| Problem to solve |
Give an exact copy of the lines of the records below, starting at the line containing "Palmitoyl-CoA + Retinol" and running to the end.

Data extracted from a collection
Retinol metabolism in Limosilactobacillus reuteri
Subsystem of Lactobacillus reuteri strain 609i (Tjmoutinho/Lactobacillus), a genome-scale metabolic model of Limosilactobacillus reuteri. It holds 4 reactions and 5 genes.
The model file names no subsystems; reactions are grouped by the subsystem or pathway that their identifiers have in BiGG, VMH, KEGG or MetaCyc.

1. Palmitoyl-CoA:retinol O-acyltransferase (rxn01701_c), EC 2.3.1.76
   Palmitoyl-CoA + Retinol ⇌ CoA + Retinol palmitate  (cytosol)
   Genes: 1598_._316_._peg_._195

2. Acyl-CoA:retinol O-acyltransferase (rxn06160_c), EC 2.3.1.76
   Retinol + Acyl-CoA ⇌ CoA + H+ + Retinyl ester  (cytosol)
   Genes: 1598_._316_._peg_._195

3. Retinol:NAD+ oxidoreductase (rxn01530_c), EC 1.1.1.1, 1.1.1.105
   NAD + Retinol ⇌ NADH + H+ + Retinal  (cytosol)
   Genes: 1598_._316_._peg_._1648 or 1598_._316_._peg_._1696 or 1598_._316_._peg_._2066 or 1598_._316_._peg_._256

4. Palmitoyl-CoA:retinol O-acyltransferase (rxn11892_c), EC 2.3.1.76
   Palmitoyl-CoA + 11-cis-Retinol ⇌ CoA + 11-cis-Retinyl palmitate  (cytosol)
   Genes: 1598_._316_._peg_._195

| Solution to this task |
   Palmitoyl-CoA + Retinol ⇌ CoA + Retinol palmitate  (cytosol)
   Genes: 1598_._316_._peg_._195

2. Acyl-CoA:retinol O-acyltransferase (rxn06160_c), EC 2.3.1.76
   Retinol + Acyl-CoA ⇌ CoA + H+ + Retinyl ester  (cytosol)
   Genes: 1598_._316_._peg_._195

3. Retinol:NAD+ oxidoreductase (rxn01530_c), EC 1.1.1.1, 1.1.1.105
   NAD + Retinol ⇌ NADH + H+ + Retinal  (cytosol)
   Genes: 1598_._316_._peg_._1648 or 1598_._316_._peg_._1696 or 1598_._316_._peg_._2066 or 1598_._316_._peg_._256

4. Palmitoyl-CoA:retinol O-acyltransferase (rxn11892_c), EC 2.3.1.76
   Palmitoyl-CoA + 11-cis-Retinol ⇌ CoA + 11-cis-Retinyl palmitate  (cytosol)
   Genes: 1598_._316_._peg_._195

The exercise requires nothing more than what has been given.